My Drives are 1X36Gb SATA & 1X 120Gb IDE. I know for a fact that the drive (120Gb) is working properly & that it is detected properly because on one of the partitions has Mandrake on it which I can boot into. I have details below of the disk information as read in Bootit NG:

SATA DRIVE

HD 1
.................Partition.............HPTS/NTFS
......................"................Extended
....................Vol................HPTS/NTFS
......................"...................."
......................"...................."
................Partition..............Bootit EMBRM

IDE DRIVE

HD0
................Partition...........HPTS/NTFS
......................".............Linux Native
......................".............Extended
.....................Vol............Linux Swap/Solaris
.................Partition..........Extended
.....................Vol............FAT-32
......................."............HPTS/NTFS
......................."................"
......................."................"
......................."................"
......................."............Free space

I know the easy way out is to ditch the program but I really like this program & it's the best I have found - much better than partition magic.
 
Hello. I use XOSL...Extended Operating System Loader. First I partition a HD. It is important that you make the partitions you like to boot from as primary. Than I install XOSL from a floppy drive in dos. I put Win 98, XP, 2000, doS only ...anything you like on each primary partition than I just craete a booting menu with XOSL. If you like to download XOSL just search for it in google or yahoo.
 
PrayingMantus - could you access the second hard drive before you installed bootit?

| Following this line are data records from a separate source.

Paper: PMC11398771
Gene lists read by software from the paper's tables and supplementary files (Rummagene). Names were converted to human gene symbols, whatever the organism studied; row order is not kept.

Column: medi-103-e38972-s001.docx-0-Systematic_inflammatory_regulators
Genes (22): CCL2, CCL27, CCL5, CCL7, CSF1, CSF3, CXCL9, HGF, IL10, IL13, IL17A, IL18, IL2, IL4, IL5, IL6, IL7, IL9, KITLG, MIF, TNFSF10, VEGFA
Genes (1529): AARS2 AARSD1 AASDHPPT ABAT ABCB6 ABCC10 ABCC3 ABCC4 ABCF1 ABHD14B ABHD16A ACAD8 ACADM ACADS ACADSB ACADVL ACAT1 ACBD3 ACO1 ACO2 ACOT13 ACOT2 ACP6 ACSF3 ACSL5 ACSM3 ACSS2 ACTR1B ADAR ADCK1 ADGRF5 ADGRG1 ADH5 ADI1 ADK ADPRS ADSS1 AFF4 AFMID AFTPH AGFG2 AGL AGO1 AGO2 AGR2 AHCYL1 AHCYL2 AIFM1 AIMP1 AK1 AK2 AKAP1 AKAP9 AKR1C1 AKT1 AKT1S1 AKTIP ALCAM ALDH2 ALDH3A2 ALDH4A1 ALDH5A1 ALDH6A1 ALDH9A1 ALDOA ALG1 ALG13 ALOX15B AMACR ANGEL2 ANK3 ANKFY1 ANKHD1 ANKRD50 ANP32A ANXA9 AP1B1 AP1G1 AP1M2 AP1S1 AP1S3 AP3B1 AP3D1 AP3M1 APIP APOO APPL2 APRT APTX ARAF ARCN1 ARF3 ARFGAP2 ARFGAP3 ARFGEF1 ARFGEF3 ARFIP1 ARFIP2 ARHGAP1 ARHGAP12 ARHGAP35 ARHGEF11 ARHGEF12 ARHGEF38 ARHGEF5 ARL1 ARL2 ARL2BP ARL8B ARMC1 ARMCX3 ARMH3 ARRB1 ARSA ARSD ARSL ASPSCR1 ATAD1 ATIC ATL2 ATP11A ATP1A1 ATP1B1 ATP5F1A ATP5F1B ATP5F1C ATP5F1D ATP5IF1 ATP5MF-PTCD1 ATP5MG ATP5MJ ATP5PB ATP5PD ATP5PO ATP6V0A1 ATP6V0A2 ATP6V0D1 ATP7A ATP8A1 ATP9A ATPAF1 ATXN2L ATXN7L3B AUH B3GNT8 B4GAT1 BAG1 BAG3 BAG6 BAIAP2 BANF1 BBS9 BCAP31 BCAT2 BCKDHB BCKDK BCL7A BCR BCS1L BET1 BET1L BICDL2 BKGD BLOC1S1 BLOC1S2 BNIP1 BOLA1 BORCS7 BPHL BPNT1 BROX BSDC1 BTF3L4 C11orf52 C16orf89 C19orf25 C1QBP C1orf116 C1orf35 C2CD2 C5orf22 C8orf82 CA13 CAB39L CACFD1 CADM1 CADPS2 CALCOCO2 CAMK1D CAMK2D CAMK2G CAMSAP3 CANT1 CAPN1 CAPN2 CASK CASP6 CBR1 CBR4 CBX1 CCDC126 CCDC127 CCDC186 CCDC32 CCDC47 CCDC6 CCDC91 CCNT2 CD2AP CD2BP2 CD302 CD46 CD63 CDC42BPA CDC42EP3 CDC50A CDH1 CDS1 CEBPZOS CEP290 CERS2 CERS4 CHAMP1 CHCHD4 CHCHD5 CHCHD6 CHD1L CHD2 CHDH CHID1 CHMP3 CHTOP CHUK CIAO2B CIAO3 CIAPIN1 CIRBP CISD1 CISD3 CIT CKAP5 CLINT1 CLPP CLPTM1L CLTC CMBL CMC2 CMIP CMPK1 CMTM4 CNKSR1 CNNM3 CNOT1 CNOT10 CNOT11 CNOT12 CNOT3 CNPY2 CNST COA1 COA3 COA4 COA5 COA6 COASY COBLL1 COG1 COG2 COG3 COG4 COG5 COG6 COG7 COG8 COMMD2 COMTD1 COPA COPB1 COPB2 COPE COPG1 COPS3 COPS6 COPS7A COPZ1 COQ6 COQ8A COQ8B COQ9 CORO1B COX11 COX20 COX4I1 COX5A COX5B COX7A2 COXFA4 CPOX CPQ CPSF6 CPT2 CRACR2B CRAT CRK CRYM CRYZ CS CSNK1A1 CTBP1 CTBP2 CTNNA1 CTNNB1 CTNND1 CTPS2 CTSH CTSO CTTN CUL3 CUL4A CUL5 CUTA CUX1 CWC15 CXADR CYB5A CYB5R1 CYTH2 DAP DAP3 DBT DCAF11 DCAKD DCTN2 DCTN5 DCTN6 DCTPP1 DCXR DDAH1 DDB1 DDB2 DDR1 DDT DDX1 DDX19A DDX19B DDX24 DDX39B DDX42 DDX49 DDX6 DECR1 DENR DEPTOR DERPC DHODH DHRS13 DHRS7B DHRSX DHX15 DHX32 DHX9 DIABLO DKC1 DLAT DLD DLG1 DLST DMAC2L DNAJA2 DNAJA3 DNAJC10 DNAJC11 DNAJC12 DNAJC19 DNAJC3 DNPH1 DOCK1 DOCK9 DOP1B DPP3 DPP4 DPY30 DSTN DTNBP1 DTWD2 DUSP12 DUSP23 DUSP3 DVL1 DVL2 DYM DYNC1LI2 DYNLL2 DYNLRB1 EARS2 EBAG9 EBNA1BP2 ECH1 ECHDC2 ECHS1 ECI1 EDC4 EEA1 EEF1A2 EEF1E1 EEF2K EFCAB14 EFR3A EIF2B5 EIF2D EIPR1 ELAPOR1 ELAVL1 ELMO3 ELOA ELOB EMD EMSY ENDOD1 ENGASE ENO2 ENOPH1 ENPP4 ENSA ENTPD3 ENTR1 ENY2 EPB41L1 EPB41L5 EPCAM EPHX1 EPHX2 EPRS1 EPS8 EPS8L2 ERCC4 ERGIC1 ERH ERI3 ERLEC1 ERLIN2 ERO1B ERP29 ESD ESRP1 ESRP2 ESRRA ETF1 ETFDH EVPL EXD2 EXOC1 EXOC2 EXOC3 EXOC5 EXOC6 EXOC6B EXOC7 EXOC8 EXPH5 F11R F8A3 FAAH FAF2 FAH FAHD1 FAHD2B FAM120A FAM13A FAM177A1 FAM20B FAM241B FAM8A1 FAM91A1 FARP1 FARP2 FARSA FARSB FASTKD2 FBP2 FBXL8 FBXO38 FCSK FDX2 FDXR FH FHIP2A FHIT FIP1L1 FKBP2 FLAD1 FMC1 FMO5 FMR1 FN3K FNBP1L FOLR1 FOXP1 FOXRED1 FUCA1 FUNDC1 FUNDC2 FXR2 FYCO1 GAA GADD45GIP1 GALE GALK2 GALM GALNS GALT GAMT GANC GAR1 GATAD1 GBA1 GCC1 GCC2 GCDH GCSH GDAP1 GDAP2 GFER GFUS GGCT GGPS1 GID8 GLB1 GLB1L2 GLG1 GLO1 GLOD4 GLOD5 GLRX3 GLRX5 GLTP GLYR1 GMPR2 GNL1 GOLGA1 GOLGA2 GOLGA3 GOLGA4 GOLGA5 GOLGB1 GOLM1 GOLPH3 GOLPH3L GON7 GORAB GORASP2 GOSR1 GOT1 GOT2 GPD1L GPD2 GPR107 GPR108 GPRC5C GPX4 GRHL2 GRHPR GRIPAP1 GRPEL1 GRSF1 GSE1 GSPT1 GSPT2 GSR GSTP1 GSTT1 GSTZ1 GTPBP10 GTPBP6 GYG2 H1-0 HADH HADHA HADHB HAGH HARS2 HAX1 HCCS HDAC3 HDAC8 HDGF HEBP1 HECTD4 HERC4 HEXA HEXB HGS HIBCH HID1 HINT1 HINT2 HINT3 HIP1 HK1 HLCS HMBS HMG20A HMGB3 HMGCL HMOX2 HNMT HNRNPA1 HNRNPA3 HNRNPD HNRNPH2 HNRNPLL HNRNPUL1 HOOK1 HOOK2 HSBP1 HSD17B7 HSD17B8 HSDL1 HSDL2 HSPA1B HSPA5 HSPA9 HSPB1 HSPD1 HSPE1 HTT HYOU1 IAH1 IARS1 IARS2 IBA57 ICA1 IDE IDH1 IDH3A IDH3B IDUA IFT140 IFT20 IFT38 IFT54 IFT74 IFT88 IMMT IMPA1 INIP IPO7 IRF2BP1 IRF2BPL IRF6 ISCA2 ISCU ISOC1 ISOC2 ITFG1 ITPR3 IVD IWS1 JMJD7 KAT7 KDF1 KDM1A KDM1B KGD4 KHDRBS3 KIAA0319L KIAA0513 KIAA1191 KIAA1217 KIAA1671 KIDINS220 KIF13A KIF16B KIF1B KIF21A KIF5B KLC2 KLC4 KRT15 KRT18 KRT19 KRT7 KRT8 KRTCAP3 L2HGDH LACTB2 LAMTOR1 LAMTOR2 LAMTOR3 LAMTOR5 LARS1 LCMT1 LDAF1 LDAH LDHD LEMD2 LENG8 LETM1 LGALS3BP LGALSL LHPP LIG3 LIN7C LMAN2 LMBRD2 LMNA LMTK2 LONP1 LPCAT1 LRATD2 LRBA LRIG1 LRRC20 LRRC41 LRRC47 LSM14B LSM5 LSR LTA4H LTAP1 LYPLA1 LYPLAL1 LYRM1 LYRM4 MACO1 MACROD1 MAGI3 MAIP1 MAMDC2 MAN1A2 MANBA MAOA MAP2K4 MAP7 MAPK13 MAPK9 MAPRE3 MARS1 MCCC1 MCCC2 MCEE MCFD2 MCM3AP MCRIP2 MCTS1 MDH2 MEAK7 MECOM MECR MED25 MED31 MED4 MEGF9 METAP1 METAP2 METTL13 METTL15 METTL16 METTL26 METTL9 MFSD6 MGLL MGRN1 MIA2 MIA3 MICU1 MICU2 MIF MIMS2 MIOS MIPEP MLEC MLPH MLST8 MLYCD MMAB MMP15 MMP24OS MMUT MOCS2 MOCS3 MON2 MPC2 MPI MPP7 MPRIP MPST MPZL2 MRM2 MRPL1 MRPL10 MRPL12 MRPL13 MRPL15 MRPL17 MRPL18 MRPL19 MRPL2 MRPL21 MRPL23 MRPL24 MRPL27 MRPL28 MRPL33 MRPL39 MRPL4 MRPL40 MRPL41 MRPL43 MRPL44 MRPL45 MRPL47 MRPL49 MRPL52 MRPL58 MRPL9 MRPS10 MRPS11 MRPS14 MRPS21 MRPS22 MRPS23 MRPS24 MRPS26 MRPS27 MRPS28 MRPS31 MRPS33 MRPS35 MRPS5 MRPS7 MRPS9 MRTFB MSI2 MSTO1 MTCH1 MTCH2 MTFR1L MTG2 MTHFS MTIF2 MTM1 MTMR12 MTOR MTRES1 MTUS1 MTX1 MTX2 MTX3 MUC1 MVK MVP MYEF2 MYH14 MYO1D MYO5C MYO6 MZT1 MZT2B NAA20 NADK2 NAE1 NAF1 NAGLU NANS NAPA NAPG NAPSA NARS2 NAXD NAXE NBAS NBEA NBEAL1 NCALD NCOA2 NDUFA10 NDUFA12 NDUFA13 NDUFA2 NDUFA3 NDUFA5 NDUFA6 NDUFA8 NDUFAB1 NDUFAF2 NDUFAF6 NDUFAF7 NDUFB1 NDUFB10 NDUFB11 NDUFB3 NDUFB4 NDUFB5 NDUFB8 NDUFB9 NDUFS1 NDUFS3 NDUFS4 NDUFS5 NDUFS6 NDUFS8 NDUFV1 NDUFV2 NFKB1 NFS1 NFU1 NHLRC2 NHLRC3 NHSL3 NIPSNAP1 NIT1 NIT2 NKIRAS1 NKX2-1 NLRX1 NME3 NMNAT3 NMRAL1 NNT NOL3 NOP10 NOP56 NOP58 NOP9 NPEPL1 NPEPPS NPM1 NQO1 NSF NT5C NT5DC3 NUBP1 NUBP2 NUBPL NUCB1 NUCB2 NUCKS1 NUCLEOLIN NUDCD2 NUDT14 NUDT16L1 NUDT19 NUDT21 NUDT5 NUDT9 NUFIP2 NUMA1 NUTF2 NXN OARD1 OCIAD1 OCIAD2 OCLN OCRL ODR4 OFD1 OGFOD3 OGT OPA3 OPHN1 OPLAH ORMDL3 OS9 OSBP OSBPL2 OSCP1 OSGEP OTUD7B OVCA2 OXR1 OXSM P2RX4 PACSIN3 PALM3 PAN2 PARD6B PARK7 PARN PARP4 PARS2 PAWR PBLD PBXIP1 PC PCBD1 PCBP1 PCCA PCCB PCM1 PCYOX1 PDCD6 PDE4DIP PDF PDHB PDHX PDK2 PDPK1 PDPR PDXDC1 PDZD11 PEBP1 PEDS1-UBE2V1 PET100 PET117 PEX1 PEX11B PEX19 PFDN2 PFKFB2 PGC PGK1 PGRMC1 PHB1 PHB2 PHKA1 PHKA2 PHKB PHKG2 PHYHD1 PI4K2B PI4KB PIBF1 PICK1 PIN4 PITRM1 PKP3 PKP4 PLA2G10 PLD2 PLEKHA7 PLXNA2 PMM2 PMVK PNKD PNMA2 PNPLA4 PNPT1 POGZ POLG2 POLR1C POLR2C POLR2K POLR2L POLR3A POLR3B POLR3C POMGNT1 PON2 PPA1 PPA2 PPCS PPFIBP2 PPIL2 PPIL3 PPL PPM1A PPME1 PPOX PPP1R11 PPP1R12B PPP1R14B PPP1R37 PPP1R3D PPP1R7 PPP1R9A PPP2R1A PPP2R5E PRAF2 PRDM2 PRDX3 PRDX5 PRDX6 PREPL PRKAA1 PRKAB1 PRKAB2 PRKAG1 PRKAR2A PRKRA PRODH PRPF31 PRRC1 PRSS8 PRUNE1 PRXL2A PSMB5 PSMB6 PTAR1 PTER PTGR2 PTK2 PTK7 PTPMT1 PTPN13 PTPN3 PTPRF PTPRU PTRHD1 PUDP PURA PUS1 PYCR2 PYCR3 PYGB PYM1 QDPR QNG1 RAB14 RAB17 RAB19 RAB1A RAB1B RAB22A RAB25 RAB2A RAB38 RAB3IP RAB40C RAB43 RAB4A RAB5A RAB5B RAB6A RABAC1 RABEP2 RABGAP1 RABIF RABL3 RAI14 RAMAC RANBP2 RANBP6 RANBP9 RAP1GAP RASAL1 RBBP9 RBKS RBM14 RBM25 RBM33 RBM4 RBM47 RBMX RBPMS RCC1 RDH13 RDH14 RGL2 RGN RHBDF1 RHEB RHOT1 RHOT2 RIDA RIMOC1 RING1 RLIG1 RMC1 RMDN2 RMDN3 RNPEP RNPS1 RO60 ROCK2 RPH3AL RPP25L RPRD2 RPS6KA1 RPS6KA3 RPTOR RREB1 RRM2B RSL24D1 RTCB RTN2 RTRAF RUFY1 RUFY2 RUFY3 RUNDC1 RUSF1 S100A6 SAFB2 SAMD12 SAMM50 SAR1B SARAF SARS2 SBDS SBNO1 SC5D SCAMP3 SCAMP4 SCARB2 SCIN SCLY SCO1 SCO2 SCRIB SCRN3 SCYL1 SCYL2 SDHA SDHB SDR39U1 SEC22A SEC23B SEC23IP SEC24C SEC24D SEL1L SEL1L3 SELENBP1 SEMA4C SENP8 SEPHS1 SEPHS2 SERF2 SF1 SFN SFT2D3 SFTPB SFTPD SFXN1 SFXN2 SFXN4 SFXN5 SGPP2 SGSH SGSM3 SH2B1 SH2D4A SH3BGRL2 SH3YL1 SHTN1 SIAE SIDT2 SIGIRR SKIC2 SKIC3 SKIC8 SKP1 SLAIN2 SLC20A2 SLC25A1 SLC25A11 SLC25A22 SLC25A3 SLC25A35 SLC25A4 SLC25A46 SLC25A5 SLC25A51 SLC25A6 SLC2A13 SLC30A9 SLC35A2 SLC38A10 SLC4A4 SLC9D1 SMDT1 SMIM20 SMYD5 SNF8 SNRNP27 SNRPD1 SNRPE SNTB1 SNU13 SNX12 SNX14 SNX30 SNX4 SON SORL1 SPAG9 SPATA20 SPG7 SPPL2A SPR SPRYD4 SPRYD7 SPTBN2 SRI SRP14 SRP9 SRPRA SRSF1 SRSF3 SRSF5 SSH3 ST13 STAM2 STAMBP STAP2 STARD10 STAU2 STEAP3 STIM1 STIM2 STK16 STK3 STK33 STK39 STUB1 STX12 STX16 STX18 STX5 STX6 STXBP1 SUCLA2 SUCLG1 SUCLG2 SUOX SUPT4H1 SUPV3L1 SURF1 SYAP1 SYNGR2 SYNJ2BP SYTL1 TACC2 TACO1 TAF10 TAF7 TAGLN2 TAPT1 TARBP1 TARS2 TATDN1 TBC1D17 TBC1D23 TBC1D24 TBC1D8 TBC1D8B TBC1D9B TBCC TC2N TCEA1 TCEA3 TCEAL1 TCEAL4 TDRKH TDRP TFAM TFB2M TGOLN2 THNSL1 THUMPD1 THYN1 TIAL1 TIMM10 TIMM10B TIMM13 TIMM17A TIMM23 TIMM29 TIMM44 TIMM9 TKT TM7SF2 TM7SF3 TM9SF3 TM9SF4 TMC4 TMED10 TMED2 TMED4 TMED9 TMEM102 TMEM11 TMEM120B TMEM126A TMEM163 TMEM167B TMEM168 TMEM179B TMEM184C TMEM209 TMEM238 TMEM263 TMEM41B TMEM63A TMEM63B TMEM70 TMEM87A TMEM87B TMPRSS2 TMT1B TMX4 TOM1 TOM1L1 TOM1L2 TOMM70 TOR1AIP1 TP53RK TPD52 TPD52L1 TPI1 TPMT TPPP TPPP3 TPRKB TRA2A TRAF4 TRAP1 TRAPPC1 TRDN TRIAP1 TRIM2 TRIM26 TRIM27 TRIM68 TRIP11 TRMT1L TRPV4 TRUB1 TSC2 TSEN34 TSG101 TSN TSPAN13 TSPYL1 TSPYL5 TST TSTD1 TTC12 TTC19 TTC39A TTC39B TTC8 TTC9 TTC9C TUBB2B TUBGCP2 TUFM TWF1 TXN2 TXNDC17 TXNDC9 TXNRD2 TYW5 UBAP1 UBAP2L UBE2H UBE2K UBE2L3 UBE2M UBE2Q1 UBFD1 UBLCP1 UBQLN4 UBR3 UBTD1 UBXN2B UCHL5 UCKL1 UEVLD UGDH UGGT1 UNC119B UNC13B UQCC1 UQCC2 UQCC3 UQCC4 UQCC6 UQCR10 UQCRB UQCRC1 UQCRC2 UQCRFS1 USE1 USO1 USP47 USP7 USP8 VAMP8 VAPB VARS1 VDAC2 VKORC1 VPS13A VPS13C VPS13D VPS25 VPS26A VPS26B VPS29 VPS35 VPS35L VPS36 VPS37A VPS45 VPS4A VPS50 VPS52 VPS53 VTI1A VWA8 WASL WDR11 WDR13 WDR59 WDSUB1 WDTC1 WIPF2 WNK1 WRAP53 WRNIP1 WWC3 XDH XIAP XPNPEP3 YAP1 YIPF4 YME1L1 YPEL5 YTHDF1 YWHAE ZC3H11A ZC3H14 ZC3H7A ZNF593 ZNF638 ZNF687 ZNRD2
Column: 12276_2024_1320_MOESM2_ESM.xlsx-Table_S9-Unnamed_10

I don't quite understand the bootit print out - how many partitions/logical drives are there on the 120GB drive?
 
I created all the partitions on the 120Gb IDE Drive using Bootit NG. According bootit NG, I assume I have 2 X primary & 2 X extended, & 7 X logicals or Volumes on HD0.
 
PrayingMantis, I have bootit ng, and even though bootit says it has formatted the drive to ntfs, winxp still asks me to format that partition. I do the format, and everything works fine.
 
Thanks a lot for all the help guys, I found the problem. I set up most of the partitions as primaries and xp didn’t like that, so I changed it to 1X primary, 1X Extended, & all the rest logicals - which is what fdisk does & now it works fine. Don’t know how it’s going to go when I try to install a couple of Linux distros on some of the partitions, but all should go OK. Thanks again.

Tell me ObiDad - do you like bootit? how long you been useing it for?
 
PrayingMantus - I did try out bootit in an earlier incarnation several years ago (it was too complicated/unstable for my needs - ended up with boot-us, linked above) - I'd forgotten its got its own 'partition overlay' feature (so you can far exceed the normal limits - which if you don't know are max 4 primary partitions per disk or 3 primaries & 1 extended (which can be subdivided into logical drives). The thing is - only bootit can manage the partition structure if you exceed normal limits. In my experience, this doesn't make for a stable system - particularly with multi-booting (given the problems you can have with operating systems overwriting other's boot sectors etc). I always use primary partitions for operating systems (apart from linux, which when I do install it, I let do its own thing). With 2 hard drives, you've got room for a fair few o/s just using normal partitioning (unless you're going for a mega installation of course!) - I've got 6 on mine (was 8).

So, my advice is to stick to normal partitioning - unless you have pressing reasons for up to 200 partitions - it makes multibooting much more stable.